> [EXERCISE INPUT]
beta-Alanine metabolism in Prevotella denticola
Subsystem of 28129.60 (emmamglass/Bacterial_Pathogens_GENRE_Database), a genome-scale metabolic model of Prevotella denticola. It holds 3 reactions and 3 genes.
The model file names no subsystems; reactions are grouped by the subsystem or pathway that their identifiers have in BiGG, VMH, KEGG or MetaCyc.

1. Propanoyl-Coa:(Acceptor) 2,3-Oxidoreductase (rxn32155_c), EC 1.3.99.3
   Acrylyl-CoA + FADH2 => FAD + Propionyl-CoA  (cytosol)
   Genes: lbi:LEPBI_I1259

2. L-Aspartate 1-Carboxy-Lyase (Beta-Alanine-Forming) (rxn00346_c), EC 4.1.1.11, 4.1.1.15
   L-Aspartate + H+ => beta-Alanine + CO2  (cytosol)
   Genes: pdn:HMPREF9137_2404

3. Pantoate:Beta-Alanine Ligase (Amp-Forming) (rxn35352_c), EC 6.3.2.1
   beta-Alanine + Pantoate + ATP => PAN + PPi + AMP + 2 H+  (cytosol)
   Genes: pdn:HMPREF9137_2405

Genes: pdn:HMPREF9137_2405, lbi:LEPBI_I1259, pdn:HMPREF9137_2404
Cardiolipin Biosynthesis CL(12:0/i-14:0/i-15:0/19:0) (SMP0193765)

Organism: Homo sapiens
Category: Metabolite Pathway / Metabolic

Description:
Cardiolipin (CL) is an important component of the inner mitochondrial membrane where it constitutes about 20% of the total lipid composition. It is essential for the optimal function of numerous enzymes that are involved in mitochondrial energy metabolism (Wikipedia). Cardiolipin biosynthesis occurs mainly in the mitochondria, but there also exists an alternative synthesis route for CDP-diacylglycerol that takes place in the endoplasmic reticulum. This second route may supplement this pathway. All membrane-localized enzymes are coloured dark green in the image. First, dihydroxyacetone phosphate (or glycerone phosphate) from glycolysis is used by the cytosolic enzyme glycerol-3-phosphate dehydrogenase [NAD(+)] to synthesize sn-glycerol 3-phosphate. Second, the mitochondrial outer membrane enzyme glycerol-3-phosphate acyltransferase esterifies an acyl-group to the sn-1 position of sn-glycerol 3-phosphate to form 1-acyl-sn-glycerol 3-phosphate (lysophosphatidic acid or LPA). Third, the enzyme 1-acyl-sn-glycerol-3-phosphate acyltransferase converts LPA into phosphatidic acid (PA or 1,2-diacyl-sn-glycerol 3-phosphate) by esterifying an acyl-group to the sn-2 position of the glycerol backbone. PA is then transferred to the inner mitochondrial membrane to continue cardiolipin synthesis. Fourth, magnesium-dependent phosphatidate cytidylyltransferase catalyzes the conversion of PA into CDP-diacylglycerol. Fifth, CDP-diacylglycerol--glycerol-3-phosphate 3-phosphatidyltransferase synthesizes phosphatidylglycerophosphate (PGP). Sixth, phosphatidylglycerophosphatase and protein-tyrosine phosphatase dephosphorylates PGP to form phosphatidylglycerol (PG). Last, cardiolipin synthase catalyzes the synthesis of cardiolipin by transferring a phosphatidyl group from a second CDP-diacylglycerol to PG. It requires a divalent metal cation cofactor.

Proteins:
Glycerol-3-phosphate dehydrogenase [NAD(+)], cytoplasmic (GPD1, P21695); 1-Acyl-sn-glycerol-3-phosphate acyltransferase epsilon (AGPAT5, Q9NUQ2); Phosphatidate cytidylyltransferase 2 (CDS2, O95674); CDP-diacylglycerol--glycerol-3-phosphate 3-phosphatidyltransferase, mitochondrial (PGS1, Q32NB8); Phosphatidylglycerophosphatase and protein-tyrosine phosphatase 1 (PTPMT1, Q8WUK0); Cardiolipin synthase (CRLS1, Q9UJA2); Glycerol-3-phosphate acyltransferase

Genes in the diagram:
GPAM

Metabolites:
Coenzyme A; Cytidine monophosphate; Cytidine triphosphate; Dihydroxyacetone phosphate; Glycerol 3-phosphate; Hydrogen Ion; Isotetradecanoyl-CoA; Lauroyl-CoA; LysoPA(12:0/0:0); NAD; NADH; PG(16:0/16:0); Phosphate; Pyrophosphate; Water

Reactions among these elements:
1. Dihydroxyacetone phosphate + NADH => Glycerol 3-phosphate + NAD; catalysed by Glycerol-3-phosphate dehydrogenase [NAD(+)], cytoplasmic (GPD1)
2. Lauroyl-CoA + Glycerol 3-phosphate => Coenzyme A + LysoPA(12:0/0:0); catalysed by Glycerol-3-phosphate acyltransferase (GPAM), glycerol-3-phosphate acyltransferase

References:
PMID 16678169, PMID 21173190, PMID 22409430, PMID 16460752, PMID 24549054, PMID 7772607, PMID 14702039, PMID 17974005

--

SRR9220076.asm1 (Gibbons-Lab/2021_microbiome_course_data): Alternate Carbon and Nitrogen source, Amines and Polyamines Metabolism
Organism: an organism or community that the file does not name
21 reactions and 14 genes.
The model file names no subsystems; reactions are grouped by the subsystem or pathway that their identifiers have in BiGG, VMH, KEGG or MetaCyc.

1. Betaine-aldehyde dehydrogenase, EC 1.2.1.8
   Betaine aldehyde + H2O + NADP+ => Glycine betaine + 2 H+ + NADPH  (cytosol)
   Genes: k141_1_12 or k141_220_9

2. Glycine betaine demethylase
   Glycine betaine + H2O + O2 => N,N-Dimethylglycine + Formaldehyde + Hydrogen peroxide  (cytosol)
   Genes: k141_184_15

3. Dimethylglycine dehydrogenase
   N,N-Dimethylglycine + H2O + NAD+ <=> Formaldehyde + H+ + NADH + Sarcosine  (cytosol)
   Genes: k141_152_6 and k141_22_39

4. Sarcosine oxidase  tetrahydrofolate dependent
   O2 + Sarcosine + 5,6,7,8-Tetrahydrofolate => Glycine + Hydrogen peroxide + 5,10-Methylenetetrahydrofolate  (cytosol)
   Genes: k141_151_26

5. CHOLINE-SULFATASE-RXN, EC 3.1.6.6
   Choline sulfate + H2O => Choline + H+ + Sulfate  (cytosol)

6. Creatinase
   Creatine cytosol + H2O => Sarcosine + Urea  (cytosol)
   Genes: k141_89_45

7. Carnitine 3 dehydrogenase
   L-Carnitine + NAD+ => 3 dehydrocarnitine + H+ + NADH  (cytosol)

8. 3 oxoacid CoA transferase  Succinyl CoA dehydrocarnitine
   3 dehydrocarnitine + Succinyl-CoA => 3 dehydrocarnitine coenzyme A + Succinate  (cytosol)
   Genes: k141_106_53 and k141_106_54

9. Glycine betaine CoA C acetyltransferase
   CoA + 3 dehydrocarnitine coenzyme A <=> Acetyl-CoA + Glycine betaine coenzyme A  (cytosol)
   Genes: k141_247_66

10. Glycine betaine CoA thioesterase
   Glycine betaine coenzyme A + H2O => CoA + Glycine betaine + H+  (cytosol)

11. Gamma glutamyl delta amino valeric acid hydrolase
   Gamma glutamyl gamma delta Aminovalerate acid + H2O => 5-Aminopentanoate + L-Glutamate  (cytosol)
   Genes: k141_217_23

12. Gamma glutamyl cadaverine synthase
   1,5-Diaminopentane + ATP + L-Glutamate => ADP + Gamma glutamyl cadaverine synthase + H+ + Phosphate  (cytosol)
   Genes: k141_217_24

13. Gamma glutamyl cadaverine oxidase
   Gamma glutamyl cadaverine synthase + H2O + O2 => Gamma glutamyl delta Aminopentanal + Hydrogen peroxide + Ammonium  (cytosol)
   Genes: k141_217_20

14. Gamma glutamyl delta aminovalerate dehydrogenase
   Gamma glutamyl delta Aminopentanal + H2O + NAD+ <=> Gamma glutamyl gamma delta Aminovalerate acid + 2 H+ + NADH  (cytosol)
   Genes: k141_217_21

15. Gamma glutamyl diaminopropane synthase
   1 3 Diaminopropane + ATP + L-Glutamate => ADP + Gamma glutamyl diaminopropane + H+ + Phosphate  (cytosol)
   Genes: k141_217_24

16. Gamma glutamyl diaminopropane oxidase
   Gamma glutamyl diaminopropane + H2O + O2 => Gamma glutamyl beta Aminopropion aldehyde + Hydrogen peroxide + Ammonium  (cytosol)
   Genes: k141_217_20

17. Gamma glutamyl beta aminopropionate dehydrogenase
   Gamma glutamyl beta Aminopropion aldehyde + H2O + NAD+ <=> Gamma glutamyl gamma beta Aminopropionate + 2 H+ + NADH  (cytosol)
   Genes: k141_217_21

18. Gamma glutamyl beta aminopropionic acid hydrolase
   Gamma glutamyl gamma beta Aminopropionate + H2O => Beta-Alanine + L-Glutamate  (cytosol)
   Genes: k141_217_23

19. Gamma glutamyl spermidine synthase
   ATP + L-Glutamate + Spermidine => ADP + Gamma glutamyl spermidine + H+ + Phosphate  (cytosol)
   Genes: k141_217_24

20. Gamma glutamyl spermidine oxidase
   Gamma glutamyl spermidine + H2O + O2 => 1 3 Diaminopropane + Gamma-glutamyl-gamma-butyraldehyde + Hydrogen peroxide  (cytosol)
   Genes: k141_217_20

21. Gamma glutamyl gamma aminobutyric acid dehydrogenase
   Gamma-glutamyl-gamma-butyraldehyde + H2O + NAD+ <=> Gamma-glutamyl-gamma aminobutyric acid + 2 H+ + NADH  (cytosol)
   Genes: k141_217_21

---

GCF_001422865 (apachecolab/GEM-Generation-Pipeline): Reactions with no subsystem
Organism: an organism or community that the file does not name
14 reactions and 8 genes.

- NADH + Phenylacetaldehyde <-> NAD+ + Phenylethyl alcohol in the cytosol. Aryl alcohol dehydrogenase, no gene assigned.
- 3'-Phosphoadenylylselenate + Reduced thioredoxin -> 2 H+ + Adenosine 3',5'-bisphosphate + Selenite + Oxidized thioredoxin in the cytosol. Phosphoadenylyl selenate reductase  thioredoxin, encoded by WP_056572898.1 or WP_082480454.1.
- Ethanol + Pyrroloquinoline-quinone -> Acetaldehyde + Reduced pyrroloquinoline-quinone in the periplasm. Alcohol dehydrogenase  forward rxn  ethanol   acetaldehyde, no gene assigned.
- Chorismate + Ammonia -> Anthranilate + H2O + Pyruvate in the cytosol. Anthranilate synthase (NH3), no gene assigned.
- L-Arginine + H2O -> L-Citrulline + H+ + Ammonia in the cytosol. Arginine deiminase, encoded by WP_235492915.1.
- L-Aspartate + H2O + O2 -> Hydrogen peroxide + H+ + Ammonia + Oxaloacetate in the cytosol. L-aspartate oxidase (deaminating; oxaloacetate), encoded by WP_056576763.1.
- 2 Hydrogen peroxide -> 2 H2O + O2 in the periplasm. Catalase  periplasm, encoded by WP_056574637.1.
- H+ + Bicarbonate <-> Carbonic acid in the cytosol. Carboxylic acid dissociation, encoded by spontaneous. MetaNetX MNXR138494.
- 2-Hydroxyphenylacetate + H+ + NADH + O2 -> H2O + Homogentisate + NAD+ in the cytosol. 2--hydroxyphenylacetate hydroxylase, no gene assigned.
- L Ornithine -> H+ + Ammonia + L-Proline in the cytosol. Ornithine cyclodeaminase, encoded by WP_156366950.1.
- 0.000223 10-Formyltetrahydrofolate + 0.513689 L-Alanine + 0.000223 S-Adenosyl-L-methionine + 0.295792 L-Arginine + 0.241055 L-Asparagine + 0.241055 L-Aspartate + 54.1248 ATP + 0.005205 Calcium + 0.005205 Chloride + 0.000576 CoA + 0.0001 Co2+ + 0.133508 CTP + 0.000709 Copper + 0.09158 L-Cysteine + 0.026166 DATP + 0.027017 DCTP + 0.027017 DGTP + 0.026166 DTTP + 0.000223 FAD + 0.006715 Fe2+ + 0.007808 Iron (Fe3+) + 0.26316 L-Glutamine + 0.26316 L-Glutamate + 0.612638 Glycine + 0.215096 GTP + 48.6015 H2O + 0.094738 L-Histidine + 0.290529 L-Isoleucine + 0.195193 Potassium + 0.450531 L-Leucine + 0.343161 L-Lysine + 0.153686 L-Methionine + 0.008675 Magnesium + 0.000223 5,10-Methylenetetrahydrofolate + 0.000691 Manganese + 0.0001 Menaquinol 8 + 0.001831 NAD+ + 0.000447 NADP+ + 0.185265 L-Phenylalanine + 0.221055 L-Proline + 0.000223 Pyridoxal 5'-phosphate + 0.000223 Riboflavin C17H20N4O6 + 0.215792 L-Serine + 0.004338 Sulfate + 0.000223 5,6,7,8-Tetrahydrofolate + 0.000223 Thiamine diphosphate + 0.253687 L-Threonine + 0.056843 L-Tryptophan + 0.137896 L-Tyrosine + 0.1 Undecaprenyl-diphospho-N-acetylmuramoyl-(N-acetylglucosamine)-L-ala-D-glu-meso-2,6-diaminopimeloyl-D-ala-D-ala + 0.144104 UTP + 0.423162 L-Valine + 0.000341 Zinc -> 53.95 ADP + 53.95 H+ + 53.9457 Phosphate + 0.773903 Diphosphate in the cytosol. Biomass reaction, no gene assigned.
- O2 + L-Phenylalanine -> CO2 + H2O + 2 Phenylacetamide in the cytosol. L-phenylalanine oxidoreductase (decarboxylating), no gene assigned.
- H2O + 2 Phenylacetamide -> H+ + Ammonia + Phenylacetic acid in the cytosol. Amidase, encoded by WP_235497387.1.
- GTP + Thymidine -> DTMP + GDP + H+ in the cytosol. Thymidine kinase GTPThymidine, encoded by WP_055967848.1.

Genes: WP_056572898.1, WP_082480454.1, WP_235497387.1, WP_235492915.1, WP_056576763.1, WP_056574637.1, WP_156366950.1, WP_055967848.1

> [PROMPT]
Every line that holds the word "Dimethylglycine" should be copied from the records above.

> [SOLUTION BELOW]
   Glycine betaine + H2O + O2 => N,N-Dimethylglycine + Formaldehyde + Hydrogen peroxide  (cytosol)
3. Dimethylglycine dehydrogenase
   N,N-Dimethylglycine + H2O + NAD+ <=> Formaldehyde + H+ + NADH + Sarcosine  (cytosol)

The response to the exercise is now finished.